Records contained in a dataset:
==============================
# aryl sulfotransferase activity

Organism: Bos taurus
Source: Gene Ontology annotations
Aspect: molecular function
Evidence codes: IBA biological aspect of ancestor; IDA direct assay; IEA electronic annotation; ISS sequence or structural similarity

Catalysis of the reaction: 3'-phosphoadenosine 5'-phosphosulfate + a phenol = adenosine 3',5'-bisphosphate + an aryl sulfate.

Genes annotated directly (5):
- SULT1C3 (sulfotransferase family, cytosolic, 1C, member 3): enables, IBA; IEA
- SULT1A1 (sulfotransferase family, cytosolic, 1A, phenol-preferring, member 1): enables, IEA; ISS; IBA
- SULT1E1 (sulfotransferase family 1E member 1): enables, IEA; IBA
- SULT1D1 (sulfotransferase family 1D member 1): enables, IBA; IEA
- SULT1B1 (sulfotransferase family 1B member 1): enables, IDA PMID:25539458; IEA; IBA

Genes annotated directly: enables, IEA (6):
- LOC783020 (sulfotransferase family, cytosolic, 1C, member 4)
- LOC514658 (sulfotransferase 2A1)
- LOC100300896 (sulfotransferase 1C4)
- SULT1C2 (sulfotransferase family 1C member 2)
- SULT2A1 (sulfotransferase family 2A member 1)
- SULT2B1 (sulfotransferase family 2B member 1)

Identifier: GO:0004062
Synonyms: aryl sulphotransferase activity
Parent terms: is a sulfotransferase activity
==============================
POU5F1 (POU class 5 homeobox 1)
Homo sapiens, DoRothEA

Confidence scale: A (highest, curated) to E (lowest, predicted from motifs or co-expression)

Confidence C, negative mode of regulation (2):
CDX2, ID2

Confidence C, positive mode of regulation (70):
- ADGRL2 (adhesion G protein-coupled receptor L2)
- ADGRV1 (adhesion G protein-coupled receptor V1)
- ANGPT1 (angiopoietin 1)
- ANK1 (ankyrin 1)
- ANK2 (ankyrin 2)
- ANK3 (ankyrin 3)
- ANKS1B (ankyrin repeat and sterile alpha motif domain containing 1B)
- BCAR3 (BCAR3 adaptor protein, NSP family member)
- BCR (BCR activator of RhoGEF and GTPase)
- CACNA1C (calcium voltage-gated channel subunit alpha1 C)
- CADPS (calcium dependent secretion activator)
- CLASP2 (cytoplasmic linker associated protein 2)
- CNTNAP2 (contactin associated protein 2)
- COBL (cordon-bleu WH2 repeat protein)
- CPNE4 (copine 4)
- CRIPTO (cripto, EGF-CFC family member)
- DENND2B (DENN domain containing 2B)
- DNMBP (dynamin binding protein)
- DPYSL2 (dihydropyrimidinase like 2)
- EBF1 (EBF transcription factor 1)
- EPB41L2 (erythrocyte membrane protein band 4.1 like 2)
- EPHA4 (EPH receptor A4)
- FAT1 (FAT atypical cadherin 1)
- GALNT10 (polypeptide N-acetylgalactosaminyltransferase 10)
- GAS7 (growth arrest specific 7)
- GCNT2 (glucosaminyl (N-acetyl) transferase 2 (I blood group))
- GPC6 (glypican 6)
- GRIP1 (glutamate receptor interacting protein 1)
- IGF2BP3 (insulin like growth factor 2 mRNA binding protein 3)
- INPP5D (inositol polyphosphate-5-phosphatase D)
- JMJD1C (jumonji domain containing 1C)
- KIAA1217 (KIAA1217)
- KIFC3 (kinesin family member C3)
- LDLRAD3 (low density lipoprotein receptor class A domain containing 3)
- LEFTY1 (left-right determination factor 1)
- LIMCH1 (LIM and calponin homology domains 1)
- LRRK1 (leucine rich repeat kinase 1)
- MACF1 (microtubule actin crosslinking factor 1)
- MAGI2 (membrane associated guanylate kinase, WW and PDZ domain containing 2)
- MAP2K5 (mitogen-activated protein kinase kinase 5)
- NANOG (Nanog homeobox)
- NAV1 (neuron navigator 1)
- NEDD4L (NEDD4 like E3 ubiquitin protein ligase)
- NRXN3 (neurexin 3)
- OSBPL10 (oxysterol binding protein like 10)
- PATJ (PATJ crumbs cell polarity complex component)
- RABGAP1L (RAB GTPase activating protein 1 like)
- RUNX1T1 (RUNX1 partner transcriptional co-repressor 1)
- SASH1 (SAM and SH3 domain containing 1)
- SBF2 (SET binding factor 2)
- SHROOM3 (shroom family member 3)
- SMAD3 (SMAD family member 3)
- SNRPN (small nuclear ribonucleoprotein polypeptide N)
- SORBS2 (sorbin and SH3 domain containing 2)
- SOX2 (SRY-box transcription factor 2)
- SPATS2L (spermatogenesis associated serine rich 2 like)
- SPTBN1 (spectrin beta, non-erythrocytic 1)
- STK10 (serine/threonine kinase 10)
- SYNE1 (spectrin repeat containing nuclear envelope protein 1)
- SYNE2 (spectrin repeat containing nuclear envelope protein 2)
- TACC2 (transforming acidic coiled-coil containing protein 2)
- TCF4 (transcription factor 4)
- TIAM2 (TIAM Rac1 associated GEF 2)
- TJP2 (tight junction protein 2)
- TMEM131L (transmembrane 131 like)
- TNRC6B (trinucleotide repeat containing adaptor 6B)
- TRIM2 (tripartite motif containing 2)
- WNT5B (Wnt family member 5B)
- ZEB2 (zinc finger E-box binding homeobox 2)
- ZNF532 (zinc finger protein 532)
==============================
• What you have to do:
Write out exactly the lines above between the line with "- SPTBN1 (spectrin beta, non-erythrocytic 1)" and the line with "- TRIM2 (tripartite motif containing 2)", inclusive, and nothing beyond them.

• Result of the exercise:
- SPTBN1 (spectrin beta, non-erythrocytic 1)
- STK10 (serine/threonine kinase 10)
- SYNE1 (spectrin repeat containing nuclear envelope protein 1)
- SYNE2 (spectrin repeat containing nuclear envelope protein 2)
- TACC2 (transforming acidic coiled-coil containing protein 2)
- TCF4 (transcription factor 4)
- TIAM2 (TIAM Rac1 associated GEF 2)
- TJP2 (tight junction protein 2)
- TMEM131L (transmembrane 131 like)
- TNRC6B (trinucleotide repeat containing adaptor 6B)
- TRIM2 (tripartite motif containing 2)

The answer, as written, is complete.